Hace poco más de un año de la caída del gabinete Lerner y de la cancelación de las últimas esperanzas de que el gobierno de Ollanta Humala continuara siendo lo que decían algunos amigos: un espacio político en disputa. La verdad era que nadie supo nunca explicar bien porque se convirtió en algo así, por unos meses, si hasta el 5 de junio del 2011 el nacionalismo era un aparente espacio de inteligencia entre el candidato, luego presidente, y sus más cercanos colaboradores. ¿Quién había metido a la tecnocracia, claramente a la extrema derecha del proyecto original, dentro de una disputa en la que empezó a ganar terreno?, ¿cómo es que había un simpatizante del fujimorismo en el ministerio del Interior que luego se haría primer ministro?
Estas preguntas van, seguramente, a permanecer flotando sobre el ambiente político por un largo tiempo. Pero lo que es evidente es que las excusas oficiales que se usaron en los primeros meses ya no resisten el menor análisis:
(a) que fue el producto de las nuevas alianzas de la segunda vuelta que se expresaba en la hoja de ruta, lo que es enteramente falso porque este no es un gobierno de alianza y el toledismo cayó del gabinete junto con la izquierda, quedando en una posición ambigua de apoyar y no apoyar, muy típica de Alejandro Toledo, y que nadie entiende en definitiva;
(b) que no se podía gobernar para el 31% de la primera vuelta y por eso hubo que cambiar la “Gran Transformación” por el “crecimiento con inclusión”, que equivalía a mantener el modelo vigente reduciendo el “cambio” a una mayor ayuda social para los pobres, lo que es otra falsedad porque la victoria de segunda vuelta fortaleció la polarización cambio-conservadorismo y fue un claro mandato en pro de una nueva mayoría política en el país, que no se respetó.
La evidencia de cómo se construyó una hegemonía tecnocrática, con ministros y funcionarios que votaron naranja y luego se sintieron todopoderosos con Ollanta Humala está por todas partes y no reflejan el proceso de un cambio ideológico o de un nuevo sistema de compromisos, sino las consecuencias de la primera concesión que el presidente electo le hizo al sistema al poner a Castilla y Velarde en los puestos claves de la economía. Ahí probablemente Humala no sabía adónde iba y por eso insistió tanto en que Salomón Lerner se hiciera de un premierato que ya no le interesaba.

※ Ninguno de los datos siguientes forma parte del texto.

A KEGG organism pathway
Organism: Bradyrhizobium arachidis (Prokaryotes > Bacteria > Alphaproteobacteria > Bradyrhizobium)

Reaction sequence 1
(1) beta-D-Glucose 6-phosphate => D-Glucono-1,5-lactone 6-phosphate. beta-D-Glucose 6-phosphate + NADP+ <=> D-Glucono-1,5-lactone 6-phosphate + NADPH + H+ (R02736, EC 1.1.1.363, 1.1.1.49). Catalysed by glucose-6-phosphate 1-dehydrogenase: zwf (WN72_35620), WN72_38680. Alternatively: beta-D-Glucose 6-phosphate + NAD+ <=> D-Glucono-1,5-lactone 6-phosphate + NADH + H+ (R10907, EC 1.1.1.363). Catalysed by glucose-6-phosphate 1-dehydrogenase: zwf, WN72_38680.
(2) D-Glucono-1,5-lactone 6-phosphate => 6-Phospho-D-gluconate. D-Glucono-1,5-lactone 6-phosphate + H2O <=> 6-Phospho-D-gluconate (R02035, EC 3.1.1.31). Catalysed by 6-phosphogluconolactonase: pgl (WN72_38685); 6-phosphogluconolactonase: WN72_02490.
(3) 6-Phospho-D-gluconate => D-Ribulose 5-phosphate. 6-Phospho-D-gluconate + NADP+ <=> D-Ribulose 5-phosphate + CO2 + NADPH + H+ (R01528, EC 1.1.1.44). Catalysed by 6-phosphogluconate dehydrogenase: gnd (WN72_35615), gnd (WN72_38675). Alternatively: 6-Phospho-D-gluconate + NAD+ <=> D-Ribulose 5-phosphate + CO2 + NADH + H+ (R10221, EC 1.1.1.343). Catalysed by 6-phosphogluconate dehydrogenase: gnd.
(4) D-Ribulose 5-phosphate <=> D-Xylulose 5-phosphate (R01529, EC 5.1.3.1). Catalysed by ribulose-phosphate 3-epimerase: WN72_13405, WN72_31705.
(5) From the product of step 3: D-Ribulose 5-phosphate <=> D-Ribose 5-phosphate. D-Ribose 5-phosphate <=> D-Ribulose 5-phosphate (R01056, EC 5.3.1.6). Catalysed by ribose 5-phosphate isomerase A: WN72_20145; ribose 5-phosphate isomerase B: rpiB (WN72_21920).
(6) D-Ribose 5-phosphate + D-Xylulose 5-phosphate <=> Sedoheptulose 7-phosphate + D-Glyceraldehyde 3-phosphate. Sedoheptulose 7-phosphate + D-Glyceraldehyde 3-phosphate <=> D-Ribose 5-phosphate + D-Xylulose 5-phosphate (R01641, EC 2.2.1.1). Catalysed by transketolase: tkt (WN72_06750), tkt (WN72_13380), tkt (WN72_35625), WN72_40210, WN72_40215.
(7) Sedoheptulose 7-phosphate + D-Glyceraldehyde 3-phosphate <=> D-Erythrose 4-phosphate + D-Fructose 6-phosphate (R08575, EC 2.2.1.2). Catalysed by transaldolase: tal (WN72_35600); transaldolase / glucose-6-phosphate isomerase: WN72_38670.
(8) D-Erythrose 4-phosphate + D-Xylulose 5-phosphate <=> D-Fructose 6-phosphate + D-Glyceraldehyde 3-phosphate. D-Fructose 6-phosphate + D-Glyceraldehyde 3-phosphate <=> D-Erythrose 4-phosphate + D-Xylulose 5-phosphate (R01067, EC 2.2.1.1). Catalysed by transketolase: tkt, WN72_40210, WN72_40215.
(9) D-Fructose 6-phosphate <=> alpha-D-Glucose 6-phosphate. alpha-D-Glucose 6-phosphate <=> D-Fructose 6-phosphate (R13199, EC 5.3.1.9). Catalysed by glucose-6-phosphate isomerase: WN72_35610; transaldolase / glucose-6-phosphate isomerase: WN72_38670.
(10) alpha-D-Glucose 6-phosphate <=> beta-D-Glucose 6-phosphate (R02739, EC 5.3.1.9). Catalysed by glucose-6-phosphate isomerase: WN72_35610; transaldolase / glucose-6-phosphate isomerase: WN72_38670.

Reaction sequence 2
(1) D-Ribulose 5-phosphate + Formaldehyde <=> D-arabino-Hex-3-ulose 6-phosphate. Reaction R05338. No gene of this genome is placed on this step.
(2) D-arabino-Hex-3-ulose 6-phosphate <=> D-Fructose 6-phosphate. Reaction R05339. No gene of this genome is placed on this step.
(3) D-Fructose 6-phosphate => D-Fructose 1,6-bisphosphate. ATP + D-Fructose 6-phosphate <=> ADP + D-Fructose 1,6-bisphosphate (R00756, EC 2.7.1.11). Catalysed by ATP-dependent phosphofructokinase / diphosphate-dependent phosphofructokinase: WN72_15660.
(4) D-Fructose 1,6-bisphosphate <=> D-Glyceraldehyde 3-phosphate. D-Fructose 1,6-bisphosphate <=> Glycerone phosphate + D-Glyceraldehyde 3-phosphate (R01068, EC 4.1.2.13). Catalysed by fructose 1,6-bisphosphate aldolase/phosphatase: WN72_15665; fructose-bisphosphate aldolase, class I: WN72_06730; fructose-bisphosphate aldolase, class II: WN72_06735, WN72_13385.

Further reactions
2-Dehydro-3-deoxy-6-phospho-D-gluconate <=> D-Glyceraldehyde 3-phosphate + Pyruvate (R05605, EC 4.1.2.14). Catalysed by 2-dehydro-3-deoxyphosphogluconate aldolase / (4S)-4-hydroxy-2-oxoglutarate aldolase: WN72_21105.
D-Ribose 5-phosphate <=> 5-Phospho-alpha-D-ribose 1-diphosphate. ATP + D-Ribose 5-phosphate <=> AMP + 5-Phospho-alpha-D-ribose 1-diphosphate (R01049, EC 2.7.6.1). Catalysed by ribose-phosphate pyrophosphokinase: WN72_42365.
2-Dehydro-3-deoxy-D-gluconate => 2-Dehydro-3-deoxy-6-phospho-D-gluconate. ATP + 2-Dehydro-3-deoxy-D-gluconate <=> ADP + 2-Dehydro-3-deoxy-6-phospho-D-gluconate (R01541, EC 2.7.1.45). Catalysed by 2-dehydro-3-deoxygluconokinase: WN72_21100.
D-Xylulose 5-phosphate => D-Glyceraldehyde 3-phosphate. D-Xylulose 5-phosphate + Orthophosphate <=> Acetyl phosphate + D-Glyceraldehyde 3-phosphate + H2O (R01621, EC 4.1.2.9). Catalysed by xylulose-5-phosphate/fructose-6-phosphate phosphoketolase: WN72_12810.
D-Fructose 6-phosphate <=> D-Fructose 1,6-bisphosphate. Diphosphate + D-Fructose 6-phosphate <=> Orthophosphate + D-Fructose 1,6-bisphosphate (R00764, EC 2.7.1.90). Catalysed by ATP-dependent phosphofructokinase / diphosphate-dependent phosphofructokinase: WN72_15660.
D-Fructose 1,6-bisphosphate => D-Fructose 6-phosphate. D-Fructose 1,6-bisphosphate + H2O <=> D-Fructose 6-phosphate + Orthophosphate (R00762, EC 3.1.3.11). Catalysed by fructose 1,6-bisphosphate aldolase/phosphatase: WN72_15665; fructose-1,6-bisphosphatase I: WN72_13370; fructose-1,6-bisphosphatase II / sedoheptulose-1,7-bisphosphatase: glpX (WN72_23975).
alpha-D-Glucose 6-phosphate <=> beta-D-Fructose 6-phosphate (R02740, EC 5.3.1.9). Catalysed by glucose-6-phosphate isomerase: WN72_35610; transaldolase / glucose-6-phosphate isomerase: WN72_38670.
D-Gluconic acid => 6-Phospho-D-gluconate. ATP + D-Gluconic acid <=> ADP + 6-Phospho-D-gluconate (R01737, EC 2.7.1.12). Catalysed by gluconokinase: WN72_38690.
D-Glycerate => 2-Phospho-D-glycerate. D-Glycerate + ATP <=> 2-Phospho-D-glycerate + ADP (R08572, EC 2.7.1.165). Catalysed by glycerate 2-kinase: WN72_06040.
D-Glucono-1,5-lactone => D-Gluconic acid. D-Glucono-1,5-lactone + H2O <=> D-Gluconic acid (R01519, EC 3.1.1.17). Catalysed by gluconolactonase: WN72_02445, WN72_15445, WN72_15490, WN72_16185, WN72_19110, WN72_30505, WN72_36835, WN72_38340, WN72_39985.
D-Ribose <=> D-Ribose 5-phosphate. ATP + D-Ribose <=> ADP + D-Ribose 5-phosphate (R01051, EC 2.7.1.15). Catalysed by ribokinase: WN72_09110, rbsK (WN72_15580), WN72_21915.
alpha-D-Ribose 1-phosphate <=> D-Ribose 5-phosphate (R01057, EC 5.4.2.2). Catalysed by phosphoglucomutase: WN72_12035; phosphomannomutase / phosphoglucomutase: WN72_03720.
beta-D-Glucose <=> D-Glucono-1,5-lactone. beta-D-Glucose + NAD+ <=> D-Glucono-1,5-lactone + NADH + H+ (R01520, EC 1.1.1.47). Catalysed by glucose 1-dehydrogenase: WN72_06920, WN72_39055.
beta-D-Glucose <=> D-Glucono-1,5-lactone. beta-D-Glucose + NADP+ <=> D-Glucono-1,5-lactone + NADPH + H+ (R01521, EC 1.1.1.47). Catalysed by glucose 1-dehydrogenase: WN72_06920, WN72_39055.
Deoxyribose <=> 2-Deoxy-D-ribose 5-phosphate. 2-Deoxy-D-ribose 5-phosphate + ADP <=> Deoxyribose + ATP (R02750, EC 2.7.1.15). Catalysed by ribokinase: WN72_09110, rbsK, WN72_21915.
D-Glucose => D-Glucono-1,5-lactone. D-Glucose + Ubiquinone <=> D-Glucono-1,5-lactone + Ubiquinol (R06620, EC 1.1.5.2). Catalysed by quinoprotein glucose dehydrogenase: WN72_32120.
D-Ribose 1,5-bisphosphate => 5-Phospho-alpha-D-ribose 1-diphosphate. D-Ribose 1,5-bisphosphate + ATP <=> 5-Phospho-alpha-D-ribose 1-diphosphate + ADP (R06836, EC 2.7.4.23). Catalysed by ribose 1,5-bisphosphokinase: phnN (WN72_04240).

This pathway is Pentose phosphate pathway - Bradyrhizobium arachidis.
KEGG pathway barh00030
Class: Metabolism > Carbohydrate metabolism

Modules complete in this genome
Pentose phosphate pathway (Pentose phosphate cycle) (M00004)
PRPP biosynthesis, ribose-5P => PRPP (M00005)
Pentose phosphate pathway, oxidative phase, glucose-6P => ribulose-5P (M00006)
Pentose phosphate pathway, non-oxidative phase, fructose-6P => ribose-5P (M00007)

En diciembre de 2011, Humala tampoco parecía demasiado claro de si recurriendo a un cachacote represor lograba el ajuste exacto con los tecnócratas cuyo número había crecido con el cambio de gabinete, y nuevamente dio toda la impresión de haber improvisado una fórmula al ponerle el fajín del primer ministro a Juan Jiménez Mayor que carece de toda noción de por qué esta en ese puesto, salvo para dar explicaciones en nombre del gobierno que el presidente puede luego desconocer como en el caso Villena.
La sucesión Lerner hacia Valdés fue brutal, por la intención de poner al centro la dureza policial sobre el diálogo político. Pero antes ya había sido de vértigo la entrega de la economía. Si todo eso reflejaba una disputa, ella ocurría en el interior del candidato que se convirtió en presidente y que a pesar de haber expresado por años una idea de lo que había que hacer con nuestro país, las abandonó al llegar a Palacio, tal vez porque pensó que no sería capaz de conducir al país con ellas, y prefirió que lo condujeran los poderes que siempre manejaron el Estado.